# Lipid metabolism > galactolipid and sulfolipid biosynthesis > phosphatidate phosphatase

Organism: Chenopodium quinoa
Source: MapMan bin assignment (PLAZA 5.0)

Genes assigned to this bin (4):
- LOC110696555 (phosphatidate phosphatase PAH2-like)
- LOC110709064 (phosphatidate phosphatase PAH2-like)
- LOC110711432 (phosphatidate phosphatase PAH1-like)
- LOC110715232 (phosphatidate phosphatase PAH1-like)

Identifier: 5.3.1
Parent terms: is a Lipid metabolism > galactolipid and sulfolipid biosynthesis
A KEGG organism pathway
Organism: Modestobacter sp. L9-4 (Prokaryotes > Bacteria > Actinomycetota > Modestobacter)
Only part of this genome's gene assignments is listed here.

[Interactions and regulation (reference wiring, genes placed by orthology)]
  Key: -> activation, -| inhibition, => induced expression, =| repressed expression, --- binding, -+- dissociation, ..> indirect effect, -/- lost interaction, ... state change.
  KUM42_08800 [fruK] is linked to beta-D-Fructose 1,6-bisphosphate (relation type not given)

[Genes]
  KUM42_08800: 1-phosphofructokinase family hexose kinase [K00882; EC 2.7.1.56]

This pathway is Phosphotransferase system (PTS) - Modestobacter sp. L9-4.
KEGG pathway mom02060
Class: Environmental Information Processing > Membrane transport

+---+

◆ **EXERCISE**
In the listing above, start at the line with "Identifier: 5.3.1", go on through the line with "Key: -> activation, -|", and copy each of those lines exactly; leave out all the rest.

◆ **ANSWER TO THE EXERCISE**
Identifier: 5.3.1
Parent terms: is a Lipid metabolism > galactolipid and sulfolipid biosynthesis
A KEGG organism pathway
Organism: Modestobacter sp. L9-4 (Prokaryotes > Bacteria > Actinomycetota > Modestobacter)
Only part of this genome's gene assignments is listed here.

[Interactions and regulation (reference wiring, genes placed by orthology)]
  Key: -> activation, -| inhibition, => induced expression, =| repressed expression, --- binding, -+- dissociation, ..> indirect effect, -/- lost interaction, ... state change.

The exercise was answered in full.